rhombomere transformation
Mus musculus, Mouse Genome Informatics, Mammalian Phenotype annotations of single-gene genotypes

homeotic transformation of a specific rhombomere to adopt the fate of another

Identifier: MP:0012818
Synonyms: transformed rhombomeres
Parent terms: is a abnormal rhombomere morphology

Genes whose perturbation gives this phenotype (2):
- Hoxb2 (homeobox B2): Hoxb2<tm1Fmr>/Hoxb2<tm1Fmr> PMID:10230789
- Cyp26a1 (cytochrome P450, family 26, subfamily a, polypeptide 1): Cyp26a1<tm1.1Ptk>/Cyp26a1<tm1.1Ptk> PMID:11157778
# Distal Myopathy

Organism: Homo sapiens
Source: miEAA, HMDD precursor

microRNAs (5):
- hsa-mir-1-1
- hsa-mir-1-2
- hsa-mir-133a-1
- hsa-mir-133a-2
- hsa-mir-206
microRNA set: respiratory electron transport chain (GO:0022904)
Species: Homo sapiens
Database: miEAA, GO Annotations indirect mature

microRNAs (151):
hsa-let-7b-5p hsa-miR-106a-5p hsa-miR-106b-5p hsa-miR-10a-3p hsa-miR-1184 hsa-miR-1226-3p hsa-miR-1247-3p hsa-miR-1250-3p hsa-miR-125b-5p hsa-miR-1277-5p hsa-miR-1285-3p hsa-miR-130a-3p hsa-miR-130a-5p hsa-miR-130b-3p hsa-miR-141-3p hsa-miR-149-3p hsa-miR-153-5p hsa-miR-155-5p hsa-miR-15a-5p hsa-miR-15b-5p hsa-miR-16-5p hsa-miR-17-5p hsa-miR-182-5p hsa-miR-18a-5p hsa-miR-190a-3p
hsa-miR-195-5p hsa-miR-196a-3p hsa-miR-1976 hsa-miR-200a-3p hsa-miR-205-3p hsa-miR-211-3p hsa-miR-222-3p hsa-miR-23a-3p hsa-miR-23b-3p hsa-miR-23c hsa-miR-25-3p hsa-miR-26b-5p hsa-miR-31-3p hsa-miR-3124-3p hsa-miR-3126-5p hsa-miR-3127-5p hsa-miR-3173-3p hsa-miR-3175 hsa-miR-3187-5p hsa-miR-32-3p hsa-miR-32-5p hsa-miR-329-3p hsa-miR-335-3p hsa-miR-335-5p hsa-miR-33a-3p
hsa-miR-362-3p hsa-miR-363-3p hsa-miR-367-3p hsa-miR-3672 hsa-miR-369-3p hsa-miR-374c-5p hsa-miR-378a-5p hsa-miR-3941 hsa-miR-409-3p hsa-miR-421 hsa-miR-425-3p hsa-miR-4270 hsa-miR-4279 hsa-miR-4311 hsa-miR-4325 hsa-miR-4329 hsa-miR-4418 hsa-miR-4441 hsa-miR-450b-5p hsa-miR-4510 hsa-miR-4524a-3p hsa-miR-4524b-3p hsa-miR-4668-5p hsa-miR-4716-3p hsa-miR-4722-3p
hsa-miR-4723-5p hsa-miR-4728-5p hsa-miR-4731-3p hsa-miR-4760-3p hsa-miR-4775 hsa-miR-4779 hsa-miR-4789-3p hsa-miR-4789-5p hsa-miR-4801 hsa-miR-485-3p hsa-miR-485-5p hsa-miR-498-5p hsa-miR-5001-3p hsa-miR-5011-5p hsa-miR-505-3p hsa-miR-509-3-5p hsa-miR-509-5p hsa-miR-5189-5p hsa-miR-518a-5p hsa-miR-527 hsa-miR-548as-3p hsa-miR-548aw hsa-miR-5571-5p hsa-miR-5585-3p hsa-miR-5696
hsa-miR-5698 hsa-miR-577 hsa-miR-579-3p hsa-miR-603 hsa-miR-6081 hsa-miR-6083 hsa-miR-612 hsa-miR-6127 hsa-miR-6129 hsa-miR-6130 hsa-miR-6133 hsa-miR-615-3p hsa-miR-655-3p hsa-miR-661 hsa-miR-664a-3p hsa-miR-664b-3p hsa-miR-6727-3p hsa-miR-6734-5p hsa-miR-6747-3p hsa-miR-6754-5p hsa-miR-6760-5p hsa-miR-6778-3p hsa-miR-6785-5p hsa-miR-6787-3p hsa-miR-6791-3p
hsa-miR-6794-5p hsa-miR-6814-5p hsa-miR-6825-5p hsa-miR-6829-3p hsa-miR-6834-5p hsa-miR-6836-3p hsa-miR-6860 hsa-miR-6864-3p hsa-miR-6870-5p hsa-miR-6874-5p hsa-miR-6875-5p hsa-miR-6878-5p hsa-miR-6883-5p hsa-miR-6891-5p hsa-miR-7111-5p hsa-miR-7156-3p hsa-miR-7159-5p hsa-miR-760 hsa-miR-7703 hsa-miR-8064 hsa-miR-8485 hsa-miR-873-3p hsa-miR-92a-3p hsa-miR-92b-3p hsa-miR-939-3p
hsa-miR-98-5p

════

> **ACTIVITY**: Give a verbatim copy of the material above.

> **WRITTEN RESPONSE**:
rhombomere transformation
Mus musculus, Mouse Genome Informatics, Mammalian Phenotype annotations of single-gene genotypes

homeotic transformation of a specific rhombomere to adopt the fate of another

Identifier: MP:0012818
Synonyms: transformed rhombomeres
Parent terms: is a abnormal rhombomere morphology

Genes whose perturbation gives this phenotype (2):
- Hoxb2 (homeobox B2): Hoxb2<tm1Fmr>/Hoxb2<tm1Fmr> PMID:10230789
- Cyp26a1 (cytochrome P450, family 26, subfamily a, polypeptide 1): Cyp26a1<tm1.1Ptk>/Cyp26a1<tm1.1Ptk> PMID:11157778
# Distal Myopathy

Organism: Homo sapiens
Source: miEAA, HMDD precursor

microRNAs (5):
- hsa-mir-1-1
- hsa-mir-1-2
- hsa-mir-133a-1
- hsa-mir-133a-2
- hsa-mir-206
microRNA set: respiratory electron transport chain (GO:0022904)
Species: Homo sapiens
Database: miEAA, GO Annotations indirect mature

microRNAs (151):
hsa-let-7b-5p hsa-miR-106a-5p hsa-miR-106b-5p hsa-miR-10a-3p hsa-miR-1184 hsa-miR-1226-3p hsa-miR-1247-3p hsa-miR-1250-3p hsa-miR-125b-5p hsa-miR-1277-5p hsa-miR-1285-3p hsa-miR-130a-3p hsa-miR-130a-5p hsa-miR-130b-3p hsa-miR-141-3p hsa-miR-149-3p hsa-miR-153-5p hsa-miR-155-5p hsa-miR-15a-5p hsa-miR-15b-5p hsa-miR-16-5p hsa-miR-17-5p hsa-miR-182-5p hsa-miR-18a-5p hsa-miR-190a-3p
hsa-miR-195-5p hsa-miR-196a-3p hsa-miR-1976 hsa-miR-200a-3p hsa-miR-205-3p hsa-miR-211-3p hsa-miR-222-3p hsa-miR-23a-3p hsa-miR-23b-3p hsa-miR-23c hsa-miR-25-3p hsa-miR-26b-5p hsa-miR-31-3p hsa-miR-3124-3p hsa-miR-3126-5p hsa-miR-3127-5p hsa-miR-3173-3p hsa-miR-3175 hsa-miR-3187-5p hsa-miR-32-3p hsa-miR-32-5p hsa-miR-329-3p hsa-miR-335-3p hsa-miR-335-5p hsa-miR-33a-3p
hsa-miR-362-3p hsa-miR-363-3p hsa-miR-367-3p hsa-miR-3672 hsa-miR-369-3p hsa-miR-374c-5p hsa-miR-378a-5p hsa-miR-3941 hsa-miR-409-3p hsa-miR-421 hsa-miR-425-3p hsa-miR-4270 hsa-miR-4279 hsa-miR-4311 hsa-miR-4325 hsa-miR-4329 hsa-miR-4418 hsa-miR-4441 hsa-miR-450b-5p hsa-miR-4510 hsa-miR-4524a-3p hsa-miR-4524b-3p hsa-miR-4668-5p hsa-miR-4716-3p hsa-miR-4722-3p
hsa-miR-4723-5p hsa-miR-4728-5p hsa-miR-4731-3p hsa-miR-4760-3p hsa-miR-4775 hsa-miR-4779 hsa-miR-4789-3p hsa-miR-4789-5p hsa-miR-4801 hsa-miR-485-3p hsa-miR-485-5p hsa-miR-498-5p hsa-miR-5001-3p hsa-miR-5011-5p hsa-miR-505-3p hsa-miR-509-3-5p hsa-miR-509-5p hsa-miR-5189-5p hsa-miR-518a-5p hsa-miR-527 hsa-miR-548as-3p hsa-miR-548aw hsa-miR-5571-5p hsa-miR-5585-3p hsa-miR-5696
hsa-miR-5698 hsa-miR-577 hsa-miR-579-3p hsa-miR-603 hsa-miR-6081 hsa-miR-6083 hsa-miR-612 hsa-miR-6127 hsa-miR-6129 hsa-miR-6130 hsa-miR-6133 hsa-miR-615-3p hsa-miR-655-3p hsa-miR-661 hsa-miR-664a-3p hsa-miR-664b-3p hsa-miR-6727-3p hsa-miR-6734-5p hsa-miR-6747-3p hsa-miR-6754-5p hsa-miR-6760-5p hsa-miR-6778-3p hsa-miR-6785-5p hsa-miR-6787-3p hsa-miR-6791-3p
hsa-miR-6794-5p hsa-miR-6814-5p hsa-miR-6825-5p hsa-miR-6829-3p hsa-miR-6834-5p hsa-miR-6836-3p hsa-miR-6860 hsa-miR-6864-3p hsa-miR-6870-5p hsa-miR-6874-5p hsa-miR-6875-5p hsa-miR-6878-5p hsa-miR-6883-5p hsa-miR-6891-5p hsa-miR-7111-5p hsa-miR-7156-3p hsa-miR-7159-5p hsa-miR-760 hsa-miR-7703 hsa-miR-8064 hsa-miR-8485 hsa-miR-873-3p hsa-miR-92a-3p hsa-miR-92b-3p hsa-miR-939-3p
hsa-miR-98-5p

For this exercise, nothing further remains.